А небо было хмурое, земля раскисла — шли дожди.

В один из таких плаксивых, промозглых вечеров Миша сидел в своей хате с Анютой, прижавшись к ней щекой и слушая дробные переборы дождя за окном. Вскорости, как только установятся морозы, предполагалась их свадьба. Они уже все переговорили об этом и сидели молча. Федора не было дома. Он в последние месяцы приходил поздно, сразу ложился спать, а утром вставал и уходил снова. В тот вечер кто-то постучал в дверь.

— Ну, я пойду домой, — сказала Анюта, вставая с табуретки и целуя Мишу на прощанье.

— Скоро мой дом — твой дом, — тихо сказал Миша и пошел открыть дверь.

У двери оказался не Федор, а Матвей Степаныч. Он шепотом спросил:

— Кто есть у тебя?

— Анюта. Она уходит домой.

Анюта вышла на крыльцо.

— Здравствуйте и прощайте, дедушка Матвей.

— Прощевай, девонька, прощевай.

Потом мужчины вошли в хату.

— Дело серьезное, Миша, — начал Матвей Степаныч. — Начинается! За тобой прислали и Володьку велели кликать на партячейку — двоих вас комсомольцев зовут.

— А что в полночь-то?

— Насчет колхоза. Секретарь райкома приехал.

Через некоторое время они оба были в сельсовете.

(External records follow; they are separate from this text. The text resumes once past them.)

[Further reactions]
  (25R)-3alpha,7alpha,12alpha-Trihydroxy-5beta-cholestan-26-oyl-CoA <=> (25S)-3alpha,7alpha,12alpha-Trihydroxy-5beta-cholestan-26-oyl-CoA (R08734, EC 5.1.99.4). Catalysed by alpha-methylacyl-CoA racemase: Bcenmc03_4767, Bcenmc03_6850, Bcenmc03_6900.
  (25R)-3alpha,7alpha-Dihydroxy-5beta-cholestanoyl-CoA <=> (25S)-3alpha,7alpha-Dihydroxy-5beta-cholestanoyl-CoA (R08739, EC 5.1.99.4). Catalysed by alpha-methylacyl-CoA racemase: Bcenmc03_4767, Bcenmc03_6850, Bcenmc03_6900.
  3-Oxopropanoate <=> 3-Hydroxypropanoate. 3-Hydroxypropanoate + NADP+ <=> 3-Oxopropanoate + NADPH + H+ (R09289, EC 1.1.1.-). Catalysed by 3-hydroxy acid dehydrogenase / malonic semialdehyde reductase: Bcenmc03_0774.
  3-Hydroxypropionyl-CoA <=> Propenoyl-CoA. 3-Hydroxypropionyl-CoA <=> Propenoyl-CoA + H2O (R03045, EC 4.2.1.17). Catalysed by enoyl-CoA hydratase: Bcenmc03_0516, Bcenmc03_6902.
  Propenoyl-CoA <=> Propanoyl-CoA. Propanoyl-CoA + NADP+ <=> Propenoyl-CoA + NADPH + H+ (R00919, EC 1.3.1.-). Catalysed by acrylyl-CoA reductase (NADPH): Bcenmc03_4869.
  3-Methylfumaryl-CoA <=> (3S)-Citramalyl-CoA. 3-Methylfumaryl-CoA + H2O <=> (3S)-Citramalyl-CoA (R09282, EC 4.2.1.153). Catalysed by 3-methylfumaryl-CoA hydratase: Bcenmc03_6655, Bcenmc03_6893.
  trans,trans-Farnesyl diphosphate <=> Presqualene diphosphate. 2 trans,trans-Farnesyl diphosphate <=> Diphosphate + Presqualene diphosphate (R00702, EC 2.5.1.21). Catalysed by farnesyl-diphosphate farnesyltransferase: Bcenmc03_3255.
  Presqualene diphosphate <=> Squalene. Presqualene diphosphate + NADPH + H+ <=> Diphosphate + Squalene + NADP+ (R02872, EC 2.5.1.21). Catalysed by farnesyl-diphosphate farnesyltransferase: Bcenmc03_3255.
  2-Hydroxymuconate <=> gamma-Oxalocrotonate (R03966, EC 5.3.2.6). Catalysed by 4-oxalocrotonate tautomerase: Bcenmc03_3672, Bcenmc03_3903, Bcenmc03_4438, Bcenmc03_4696, Bcenmc03_5619, Bcenmc03_6544.
  2-Hydroxy-5-methyl-cis,cis-muconate <=> 2-Oxo-5-methyl-cis-muconate (R05389, EC 5.3.2.6). Catalysed by 4-oxalocrotonate tautomerase: Bcenmc03_3672, Bcenmc03_3903, Bcenmc03_4438, Bcenmc03_4696, Bcenmc03_5619, Bcenmc03_6544.
  3-Oxo-OPC8-CoA <=> OPC6-CoA. OPC6-CoA + Acetyl-CoA <=> CoA + 3-Oxo-OPC8-CoA (R07891, EC 2.3.1.16). Catalysed by acetyl-CoA acyltransferase: Bcenmc03_1927, Bcenmc03_2746.
  3-Oxo-OPC6-CoA <=> OPC4-CoA. OPC4-CoA + Acetyl-CoA <=> CoA + 3-Oxo-OPC6-CoA (R07895, EC 2.3.1.16). Catalysed by acetyl-CoA acyltransferase: Bcenmc03_1927, Bcenmc03_2746.
  3-Oxo-OPC4-CoA <=> (+)-7-Isojasmonic acid CoA. (+)-7-Isojasmonic acid CoA + Acetyl-CoA <=> CoA + 3-Oxo-OPC4-CoA (R07899, EC 2.3.1.16). Catalysed by acetyl-CoA acyltransferase: Bcenmc03_1927, Bcenmc03_2746.
  Acetoacetyl-CoA <=> (R)-3-Hydroxybutanoyl-CoA. (R)-3-Hydroxybutanoyl-CoA + NADP+ <=> Acetoacetyl-CoA + NADPH + H+ (R01977, EC 1.1.1.36). Catalysed by acetoacetyl-CoA reductase: Bcenmc03_1813, Bcenmc03_2782.
  2-Oxoglutarate <=> L-Glutamate. L-Glutamate + NADP+ + H2O <=> 2-Oxoglutarate + Ammonia + NADPH + H+ (R00248, EC 1.4.1.13, 1.4.1.3). Catalysed by glutamate dehydrogenase (NAD(P)+): Bcenmc03_0635; glutamate synthase (NADPH) large chain: Bcenmc03_0381; glutamate synthase (NADPH) small chain: Bcenmc03_0382.
  D-Erythrose 4-phosphate + Glycerone phosphate <=> Sedoheptulose 1,7-bisphosphate. Sedoheptulose 1,7-bisphosphate <=> Glycerone phosphate + D-Erythrose 4-phosphate (R01829, EC 4.1.2.13). Catalysed by fructose-bisphosphate aldolase, class II: Bcenmc03_2655.
  5'-Methylthioadenosine <=> 5-Methylthio-D-ribose. 5'-Methylthioadenosine + H2O <=> Adenine + 5-Methylthio-D-ribose (R01401, EC 3.2.2.9). Catalysed by adenosylhomocysteine nucleosidase: Bcenmc03_1421.
  5'-Methylthioadenosine <=> S-Methyl-5-thio-D-ribose 1-phosphate. 5'-Methylthioadenosine + Orthophosphate <=> Adenine + S-Methyl-5-thio-D-ribose 1-phosphate (R01402, EC 2.4.2.28). Catalysed by purine-nucleoside/S-methyl-5'-thioadenosine phosphorylase / adenosine deaminase: Bcenmc03_1816.
  4-Methylthio-2-oxobutanoic acid <=> L-Methionine. 4-Methylthio-2-oxobutanoic acid + L-Glutamate <=> L-Methionine + 2-Oxoglutarate (R07396, EC 2.6.1.57). Catalysed by aromatic-amino-acid transaminase: Bcenmc03_2235, Bcenmc03_6004.
  Geranylgeranyl diphosphate <=> Prephytoene diphosphate. 2 Geranylgeranyl diphosphate <=> Diphosphate + Prephytoene diphosphate (R02065, EC 2.5.1.32). Catalysed by 15-cis-phytoene synthase: Bcenmc03_1958.

This pathway is Metabolic pathways - Burkholderia orbicola.
KEGG pathway bcm01100
Valine, leucine and isoleucine biosynthesis in an organism or community that the file does not name
Subsystem of . (ModelSEED/MicrobiomeNotebooks), a genome-scale metabolic model of an organism or community that the file does not name. It holds 13 reactions and 12 genes.
The model file names no subsystems; reactions are grouped by the subsystem or pathway that their identifiers have in BiGG, VMH, KEGG or MetaCyc.

1. (R)-2,3-Dihydroxy-3-methylpentanoate:NADP+ oxidoreductase (isomerizing), EC 1.1.1.86
   NADP + 2,3-Dihydroxy-3-methylvalerate <=> NADPH + H+ + (R)-3-Hydroxy-3-methyl-2-oxopentanoate  (cytosol)
   Genes: OLPOLE_11280 or OLPOLE_11280 or OLPOLE_11280

2. (S)-2-Aceto-2-hydroxybutanoate:NADP+ oxidoreductase (isomerizing), EC 1.1.1.86, 5.4.99.3
   2-Aceto-2-hydroxybutanoate <=> (R)-3-Hydroxy-3-methyl-2-oxopentanoate  (cytosol)
   Genes: OLPOLE_11280 or OLPOLE_11280 or OLPOLE_11280

3. 3-Isopropylmalate hydro-lyase, EC 4.2.1.33
   3-Isopropylmalate <=> H2O + 2-Isopropylmaleate  (cytosol)
   Genes: OLPOLE_07665 and OLPOLE_07660

4. 2-Isopropylmalate hydro-lyase, EC 4.2.1.33
   2-Isopropylmalate <=> H2O + 2-Isopropylmaleate  (cytosol)
   Genes: OLPOLE_07660 or OLPOLE_07665

5. 3-Isopropylmalate:NAD+ oxidoreductase, EC 1.1.1.85
   NAD + 3-Isopropylmalate <=> NADH + H+ + 2-isopropyl-3-oxosuccinate  (cytosol)
   Genes: OLPOLE_07655

6. 2-Oxo-4-methyl-3-carboxypentanoate decarboxylation
   H+ + 2-isopropyl-3-oxosuccinate => CO2 + 4MOP  (cytosol)

7. (R)-2,3-Dihydroxy-3-methylpentanoate hydro-lyase, EC 4.2.1.9
   2,3-Dihydroxy-3-methylvalerate => H2O + 3MOP  (cytosol)
   Genes: OLPOLE_00435 or OLPOLE_10505 or OLPOLE_14580 or OLPOLE_18555

8. (2R,3S)-3-methylmalate:NAD+ oxidoreductase, EC 1.1.1.85
   NADH + CO2 + 2-Oxobutyrate <=> NAD + D-erythro-3-Methylmalate  (cytosol)
   Genes: OLPOLE_07655

9. (R)-2,3-Dihydroxy-3-methylbutanoate:NADP+ oxidoreductase (isomerizing), EC 1.1.1.86
   NADP + 2,3-Dihydroxy-isovalerate <=> NADPH + H+ + 2-Oxo-3-hydroxyisovalerate  (cytosol)
   Genes: OLPOLE_11280 or OLPOLE_11280 or OLPOLE_11280

10. pyruvate:2-oxobutanoate acetaldehydetransferase (decarboxylating), EC 2.2.1.6
   Pyruvate + H+ + 2-Oxobutyrate => CO2 + 2-Aceto-2-hydroxybutanoate  (cytosol)
   Genes: (OLPOLE_11270 or OLPOLE_12520) and OLPOLE_11275

11. pyruvate:pyruvate acetaldehydetransferase (decarboxylating), EC 2.2.1.6, 4.1.3.18
   2 Pyruvate + H+ => CO2 + (2S)-2-hydroxy-2-methyl-3-oxobutanoate  (cytosol)
   Genes: (OLPOLE_11270 or OLPOLE_12520) and OLPOLE_11275

12. (R)-2,3-Dihydroxy-3-methylbutanoate hydro-lyase, EC 4.2.1.9
   (2R)-2,3-dihydroxy-3-methylbutanoate => H2O + 3-Methyl-2-oxobutanoate  (cytosol)
   Genes: OLPOLE_00435 or OLPOLE_10505 or OLPOLE_14580 or OLPOLE_18555

13. acetyl-CoA:3-methyl-2-oxobutanoate C-acetyltransferase (thioester-hydrolysing, carboxymethyl-forming), EC 2.3.3.13, 4.1.3.12
   H2O + Acetyl-CoA + 3-Methyl-2-oxobutanoate => CoA + H+ + 2-Isopropylmalate  (cytosol)
   Genes: OLPOLE_07670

Там уже все оказались в сборе. Андрей Михайлович, Ваня Крючков и Федор склонились над бумагой и читали молча. Секретарь райкома, Некрасов Николай Иванович, шевелил листки блокнота и что-то вписывал, считая в уме. Володя Кочетов сидел в уголке, положив на колени ладони, мозолистые и желтоватые от постоянной дружбы с двигателем.

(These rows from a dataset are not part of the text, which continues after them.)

  Menaquinol <=> 2,3-Epoxymenaquinone. 2,3-Epoxymenaquinone + Gla protein + H2O <=> Menaquinol + Gla protein precursor + CO2 + Oxygen (R09991, EC 4.1.1.90). Catalysed by vitamin K-dependent gamma-carboxylase: GC (105266142).
  Menaquinone <=> 2,3-Epoxymenaquinone. 2,3-Epoxymenaquinone + Dithiothreitol <=> Menaquinone + Oxidized dithiothreitol + H2O (R09992, EC 1.17.4.4). Catalysed by vitamin-K-epoxide reductase (warfarin-sensitive): Vkor (105264909).
  Phylloquinone <=> Vitamin K1 epoxide. Phylloquinone + Oxidized dithiothreitol + H2O <=> Vitamin K1 epoxide + Dithiothreitol (R03511, EC 1.17.4.4). Catalysed by vitamin-K-epoxide reductase (warfarin-sensitive): Vkor.
  Phylloquinol <=> Vitamin K1 epoxide. Gla protein + Vitamin K1 epoxide + H2O <=> Gla protein precursor + Phylloquinol + CO2 + Oxygen (R05144, EC 4.1.1.90). Catalysed by vitamin K-dependent gamma-carboxylase: GC.
  L-Histidine <=> Histamine. L-Histidine <=> Histamine + CO2 (R01167, EC 4.1.1.22). Catalysed by histidine decarboxylase: Hdc (105269473).
  L-Glutamate <=> 2-Oxoglutarate. 2 L-Glutamate + NAD+ <=> L-Glutamine + 2-Oxoglutarate + NADH + H+ (R00093, EC 1.4.1.14). Catalysed by glutamate synthase (NADH): 105270599.
  2-Oxoglutarate <=> Succinyl-CoA. 2-Oxoglutarate + CoA + NAD+ <=> Succinyl-CoA + CO2 + NADH + H+ (R08549, EC 1.2.1.105). Catalysed by 2-oxoglutarate dehydrogenase E1 component: 105263548, Nc73EF (105264898); dihydrolipoyl dehydrogenase: 105269149; 2-oxoglutarate dehydrogenase E2 component (dihydrolipoamide succinyltransferase): 105270294.
  L-Glutamate <=> L-Glutamyl 5-phosphate. ATP + L-Glutamate <=> ADP + L-Glutamyl 5-phosphate (R00239, EC 2.7.2.11). Catalysed by delta-1-pyrroline-5-carboxylate synthetase: P5CS (105263434).
  Uroporphyrinogen I <=> Coproporphyrinogen I. Uroporphyrinogen I <=> Coproporphyrinogen I + 4 CO2 (R04972, EC 4.1.1.37). Catalysed by uroporphyrinogen decarboxylase: Urod.
  Coproporphyrinogen III <=> Coproporphyrin III. Coproporphyrinogen III + 3 Oxygen <=> Coproporphyrin III + 3 Hydrogen peroxide (R04178, EC 1.3.3.15). Catalysed by protoporphyrinogen/coproporphyrinogen III oxidase: Ppox.
  Heme <=> Biliverdin. Heme + 3 [Reduced NADPH---hemoprotein reductase] + 3 Oxygen <=> Biliverdin + CO + Fe2+ + 3 [Oxidized NADPH---hemoprotein reductase] + 3 H2O (R00311, EC 1.14.14.18). Catalysed by heme oxygenase 2: Ho (105264167).
  Heme <=> Heme O. Heme + H2O + trans,trans-Farnesyl diphosphate <=> Heme O + Diphosphate (R07411, EC 2.5.1.141). Catalysed by heme o synthase: Cox10 (105269815).
  Heme O <=> Heme A. Heme O + H2O + 2 Acceptor <=> Heme A + 2 Reduced acceptor (R07412, EC 1.17.99.9). Catalysed by heme a synthase: 105266435.
  3-Phospho-D-glycerate <=> 3-Phospho-D-glyceroyl phosphate. ATP + 3-Phospho-D-glycerate <=> ADP + 3-Phospho-D-glyceroyl phosphate (R01512, EC 2.7.2.3). Catalysed by phosphoglycerate kinase: Pgk (105263262).
  3-Phospho-D-glycerate <=> 3-Phosphonooxypyruvate. 3-Phospho-D-glycerate + NAD+ <=> 3-Phosphonooxypyruvate + NADH + H+ (R01513, EC 1.1.1.95). Catalysed by D-3-phosphoglycerate dehydrogenase / 2-oxoglutarate reductase: 105269371.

Некрасов посмотрел на вошедшего Мишу и сказал:

— С постели подняли агронома?

— Да нет, — смущенно ответил Миша, — так просто сидел.

— Право слово, сидел, — подсмеялся Матвей Степаныч. — Один сидел… А она вышла.

Все улыбнулись — знали, кто она.

— Садись, садись, агроном, — пригласил Некрасов.

— Остальных двух комсомольцев не звали? — спросил Миша.

— Пока — не со всеми. Хватит двоих вас, — ответил Федор.

Миша понял это по-своему: дело секретное, а им двоим доверяют.

Крючков открыл собрание партячейки и сразу же предоставил слово Некрасову. Тот заправил пятерней волосы назад и окинул взглядом всех, будто оценивая силу, способности каждого и всех вместе. По голове, присыпанной слишком ранними сединами, все увидели: постарел. Хрипловатым от усталости голосом он начал:

— Ну что ж, дорогие мои… время сплошной агитации кончилось — наступает сплошная коллективизация. — Матвей Степаныч глубоко вздохнул. — Боязно? — спросил у него Николай Иванович.

— Боязно, — бесхитростно ответил Матвей Степаныч, — То-то вот и оно. Скажу вам по душам: и мне, пожалуй, боязно. А вдруг провалим?

И каждый из присутствующих волновался.

— Не должны бы провалить, — заметил Андрей Михайлович не очень уверенно. — А подмогу нам надо. Двадцатипятитысячника дадите нам?

— Не дадим. Вам не дадим. У вас самая сильная ячейка. В районе половина сел без ячеек — один-два коммуниста, а третья часть сел и деревень совсем без коммунистов. Поняли?.. Об этом больше не надо говорить. Давайте читать письмо окружкома. Кто мастер художественного чтения? Иван Федорович, что ли?

Две руки сразу (Андрея Михайловича и Федора) пододвинули бумагу Ивану Федоровичу. Тот начал читать вполголоса, будто опасаясь, что его услышат за окном. В том письме окружкома разносили райком партии за либерализм и бездеятельность. Все запомнили слова из письма: «Многие районы округа имеют высокие проценты — от десяти до двадцати процентов коллективизации, а ваш — три процента… Ваш район созрел для сплошной коллективизации… Собрать общие сходки крестьян и вынести решения о коллективизации, обязательные для всех…»

Когда кончили чтение письма, Николай Иванович сказал:

— А теперь давайте поговорим. Серьезно поговорим… — Он опять заправил волосы ладонью. — Каждый из нас должен выполнять указание партийной организации, но… сознательно. Теперь надо нам выслушать мнение каждого.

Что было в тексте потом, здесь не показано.